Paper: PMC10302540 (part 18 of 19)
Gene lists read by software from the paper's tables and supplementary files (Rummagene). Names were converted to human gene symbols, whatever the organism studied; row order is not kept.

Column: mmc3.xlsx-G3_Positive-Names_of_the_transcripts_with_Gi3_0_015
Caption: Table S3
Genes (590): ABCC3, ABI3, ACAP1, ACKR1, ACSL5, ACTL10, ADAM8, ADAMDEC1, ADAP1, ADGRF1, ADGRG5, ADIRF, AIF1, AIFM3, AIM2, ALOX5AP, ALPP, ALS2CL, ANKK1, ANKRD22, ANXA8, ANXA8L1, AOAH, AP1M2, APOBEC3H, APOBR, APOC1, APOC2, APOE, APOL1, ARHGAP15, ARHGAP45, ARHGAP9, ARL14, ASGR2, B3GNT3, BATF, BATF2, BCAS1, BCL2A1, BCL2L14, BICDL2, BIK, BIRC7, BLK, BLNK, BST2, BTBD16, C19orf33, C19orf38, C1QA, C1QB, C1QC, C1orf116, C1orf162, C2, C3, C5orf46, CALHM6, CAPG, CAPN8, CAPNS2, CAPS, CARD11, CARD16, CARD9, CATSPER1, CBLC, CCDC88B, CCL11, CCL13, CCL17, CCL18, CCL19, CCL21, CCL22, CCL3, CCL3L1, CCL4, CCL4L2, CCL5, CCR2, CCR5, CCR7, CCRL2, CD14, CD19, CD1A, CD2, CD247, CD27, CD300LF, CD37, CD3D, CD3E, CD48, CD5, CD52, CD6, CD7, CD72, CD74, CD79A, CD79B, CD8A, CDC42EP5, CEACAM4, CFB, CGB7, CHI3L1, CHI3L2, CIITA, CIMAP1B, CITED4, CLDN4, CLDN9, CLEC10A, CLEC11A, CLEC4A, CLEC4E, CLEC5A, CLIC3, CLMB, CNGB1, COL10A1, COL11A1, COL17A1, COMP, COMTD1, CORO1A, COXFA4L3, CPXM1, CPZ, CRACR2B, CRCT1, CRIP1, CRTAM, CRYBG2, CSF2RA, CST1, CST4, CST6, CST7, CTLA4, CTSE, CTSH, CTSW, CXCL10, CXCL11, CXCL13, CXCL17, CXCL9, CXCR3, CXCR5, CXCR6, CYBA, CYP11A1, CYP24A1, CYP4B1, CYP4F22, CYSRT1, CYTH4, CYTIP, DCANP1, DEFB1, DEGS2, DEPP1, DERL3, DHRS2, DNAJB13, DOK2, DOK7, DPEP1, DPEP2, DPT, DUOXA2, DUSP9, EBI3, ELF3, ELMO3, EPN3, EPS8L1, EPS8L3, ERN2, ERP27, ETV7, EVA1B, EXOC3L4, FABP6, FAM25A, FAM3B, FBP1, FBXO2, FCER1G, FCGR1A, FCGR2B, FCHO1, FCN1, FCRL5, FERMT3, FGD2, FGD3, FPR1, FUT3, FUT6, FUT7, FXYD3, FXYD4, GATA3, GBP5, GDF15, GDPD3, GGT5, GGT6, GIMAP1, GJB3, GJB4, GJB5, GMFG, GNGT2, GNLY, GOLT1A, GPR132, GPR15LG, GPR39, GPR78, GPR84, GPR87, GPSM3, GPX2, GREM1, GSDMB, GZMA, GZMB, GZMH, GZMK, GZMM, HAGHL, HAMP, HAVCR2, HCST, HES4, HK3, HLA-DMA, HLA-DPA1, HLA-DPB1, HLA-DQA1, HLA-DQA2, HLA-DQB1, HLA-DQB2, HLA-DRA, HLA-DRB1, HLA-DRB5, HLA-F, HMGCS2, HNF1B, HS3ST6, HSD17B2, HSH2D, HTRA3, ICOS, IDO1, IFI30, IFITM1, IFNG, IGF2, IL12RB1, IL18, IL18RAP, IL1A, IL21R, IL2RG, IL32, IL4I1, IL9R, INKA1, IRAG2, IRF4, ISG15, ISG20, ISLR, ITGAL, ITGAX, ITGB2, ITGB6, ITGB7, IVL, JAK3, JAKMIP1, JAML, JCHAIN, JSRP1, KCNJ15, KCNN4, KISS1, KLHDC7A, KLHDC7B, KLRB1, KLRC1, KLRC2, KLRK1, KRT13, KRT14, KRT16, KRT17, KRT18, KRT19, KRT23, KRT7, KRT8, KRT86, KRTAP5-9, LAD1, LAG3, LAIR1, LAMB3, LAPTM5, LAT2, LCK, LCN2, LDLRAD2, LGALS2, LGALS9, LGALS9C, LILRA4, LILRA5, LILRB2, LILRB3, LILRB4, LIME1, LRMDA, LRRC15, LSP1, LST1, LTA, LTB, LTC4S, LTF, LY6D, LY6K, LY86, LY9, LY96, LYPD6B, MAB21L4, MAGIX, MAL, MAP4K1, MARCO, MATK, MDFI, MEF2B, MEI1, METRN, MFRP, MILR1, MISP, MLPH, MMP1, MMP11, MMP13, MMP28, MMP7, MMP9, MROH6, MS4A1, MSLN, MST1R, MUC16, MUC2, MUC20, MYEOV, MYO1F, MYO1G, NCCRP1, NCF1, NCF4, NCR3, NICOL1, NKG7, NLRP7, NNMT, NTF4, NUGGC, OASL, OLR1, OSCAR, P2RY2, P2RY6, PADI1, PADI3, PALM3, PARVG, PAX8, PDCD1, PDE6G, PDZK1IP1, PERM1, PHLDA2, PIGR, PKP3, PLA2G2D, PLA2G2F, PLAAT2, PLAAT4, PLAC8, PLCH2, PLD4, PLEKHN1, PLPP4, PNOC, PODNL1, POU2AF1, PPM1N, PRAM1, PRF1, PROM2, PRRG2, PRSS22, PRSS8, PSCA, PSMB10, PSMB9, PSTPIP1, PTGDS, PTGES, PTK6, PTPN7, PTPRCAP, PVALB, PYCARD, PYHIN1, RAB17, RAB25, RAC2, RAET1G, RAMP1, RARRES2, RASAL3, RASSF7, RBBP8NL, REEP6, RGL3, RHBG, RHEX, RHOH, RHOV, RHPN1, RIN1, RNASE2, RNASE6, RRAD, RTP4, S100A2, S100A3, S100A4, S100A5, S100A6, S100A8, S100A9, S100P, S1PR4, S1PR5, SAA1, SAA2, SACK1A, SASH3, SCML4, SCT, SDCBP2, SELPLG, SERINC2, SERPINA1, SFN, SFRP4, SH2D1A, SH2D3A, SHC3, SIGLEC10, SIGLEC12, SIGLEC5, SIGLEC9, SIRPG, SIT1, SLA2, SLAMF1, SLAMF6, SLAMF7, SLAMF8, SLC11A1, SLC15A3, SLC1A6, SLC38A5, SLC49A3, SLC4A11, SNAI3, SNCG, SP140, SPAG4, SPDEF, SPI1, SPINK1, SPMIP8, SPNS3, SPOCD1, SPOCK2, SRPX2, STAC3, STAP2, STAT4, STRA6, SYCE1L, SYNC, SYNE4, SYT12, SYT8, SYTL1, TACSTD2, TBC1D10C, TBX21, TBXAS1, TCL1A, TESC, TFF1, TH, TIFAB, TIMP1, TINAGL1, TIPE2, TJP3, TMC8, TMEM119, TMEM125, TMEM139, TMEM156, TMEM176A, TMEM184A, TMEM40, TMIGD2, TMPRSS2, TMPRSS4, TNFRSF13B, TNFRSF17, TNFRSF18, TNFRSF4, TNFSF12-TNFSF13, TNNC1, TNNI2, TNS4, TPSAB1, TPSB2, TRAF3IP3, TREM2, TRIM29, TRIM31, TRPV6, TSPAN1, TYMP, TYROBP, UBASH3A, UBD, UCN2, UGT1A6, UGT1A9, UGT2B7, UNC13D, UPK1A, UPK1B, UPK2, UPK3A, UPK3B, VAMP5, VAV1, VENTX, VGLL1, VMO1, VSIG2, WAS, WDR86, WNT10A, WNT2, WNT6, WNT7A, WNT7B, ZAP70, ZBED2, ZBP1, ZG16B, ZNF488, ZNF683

__Assignment__: Reproduce the entries above exactly, starting at their first line and finishing with the line that contains "Caption: Table S3".

__Task response__:
Paper: PMC10302540 (part 18 of 19)
Gene lists read by software from the paper's tables and supplementary files (Rummagene). Names were converted to human gene symbols, whatever the organism studied; row order is not kept.

Column: mmc3.xlsx-G3_Positive-Names_of_the_transcripts_with_Gi3_0_015
Caption: Table S3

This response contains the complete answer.